O primeiro-ministro croata, Andrej Plenkovic, cujo
país detém atualmente a presidência rotativa do Conselho da UE, afirmou que seu
governo vai ajudar a Grécia e a Bulgária "a proteger suas fronteiras
externas com todos os meios".
O ministro do Interior esloveno, Bostjan Poklukar,
espera que a UE encontre "uma solução eficaz sobre como fechar as
fronteiras" com os países da rota ocidental dos Bálcãs.
Fim do acordo entre UE e Turquia?
Em nível europeu, o comissário de Promoção do Modo
de Vida Europeu, Margaritis Schinas, pediu em breve uma reunião extraordinária
dos ministros do Interior da UE. A presidente da Comissão Europeia, Ursula von
der Leyen, o presidente do Conselho Europeu, Charles Michel, e o presidente do
Parlamento Europeu, David Sassoli, querem participar do encontro.
O tom, também aqui, parece se concentrar
principalmente na defesa. O primeiro-ministro grego, o conservador Kyriakos
Mitsotakis, disse que se trata de "um sinal importante do apoio das
três instituições num momento em que a Grécia está protegendo as fronteiras
europeias com sucesso".
Ao dizer que a fronteira para a UE estava aberta no
fim de semana, Erdogan parece ter encerrado o acordo com a União Europeia.
No pacto sobre refugiados de 2016, a Turquia havia
concordado em combater a imigração ilegal. O acordo também prevê que a UE pode
enviar de volta todos os refugiados e migrantes que chegam ilegalmente às ilhas
gregas pela Turquia. Em contrapartida, o bloco europeu admite sírios
vindos da Turquia com regularidade.
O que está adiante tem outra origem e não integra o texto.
Organism: Homo sapiens
Source: Enrichr library MAGMA Drugs and Diseases
Set type: genes mapped to variants associated with a trait
Resource: https://github.com/nybell/drugsets/tree/main/DATA/GENESETS

Genes (13):
- ADRA1A (adrenoceptor alpha 1A)
- ADRA1B (adrenoceptor alpha 1B)
- ADRA1D (adrenoceptor alpha 1D)
- ADRA2A (adrenoceptor alpha 2A)
- ADRA2B (adrenoceptor alpha 2B)
- ADRA2C (adrenoceptor alpha 2C)
- AOC3 (amine oxidase copper containing 3)
- CYP2C19 (cytochrome P450 family 2 subfamily C member 19)
- CYP2C9 (cytochrome P450 family 2 subfamily C member 9)
- CYP2D6 (cytochrome P450 family 2 subfamily D member 6 (gene/pseudogene))
- GNB3 (G protein subunit beta 3)
- PRL (prolactin)
- SLC22A1 (solute carrier family 22 member 1)

Gene list: ATC Code C02A
# abnormal MHC II cell surface expression on macrophages

Organism: Mus musculus
Source: Mouse Genome Informatics, Mammalian Phenotype annotations of single-gene genotypes

anomaly in the ability of macrophages to express major histocompatibility complex class II at the cell surface

Genes whose perturbation gives this phenotype (7):
- Ciita (class II transactivator): Ciita<tm1Ccum>/Ciita<tm1Ccum> PMID:8624807
- Csf2 (colony stimulating factor 2 (granulocyte-macrophage)): Csf2<tm1Ard>/Csf2<tm1Ard> PMID:10684813
- H2-Aa (histocompatibility 2, class II antigen A, alpha): H2-Aa<b-tm1Blt>/H2-Aa<b-tm1Blt> PMID:10621974
- Ifng (interferon gamma): Ifng<tm1Ts>/Ifng<tm1Ts> PMID:8456300
- Nup98 (nucleoporin 98): Nup98<tm1Bmaf>/Nup98<+> PMID:16546098
- Rfx5 (regulatory factor X, 5 (influences HLA class II expression)): Rfx5<tm1.1Ifo>/Rfx5<tm1.1Ifo> PMID:9491996
- Stat1 (signal transducer and activator of transcription 1): Stat1<tm1Dlv>/Stat1<tm1Dlv> PMID:14670297; Stat1<tm1Tdec>/Stat1<tm1Tdec> PMID:14670297

Identifier: MP:0005040
Parent terms: is a abnormal macrophage antigen presentation; is a abnormal level of surface class II molecules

Ancara também recebe apoio financeiro
para acolher refugiados.
A Alemanha considera o acordo bom para ambos os
lados e diz que o pacto está sendo cumprido, segundo o porta-voz do governo
alemão, Steffen Seibert.
Na última sexta-feira, a UE sublinhou que espera
que a Turquia cumpra sua parte no acordo. O eurodeputado Manfred Weber
falou na possibilidade de mais ajuda para a Turquia, mas disse que Erdogan
precisa saber que "a Europa não se deixará chantagear".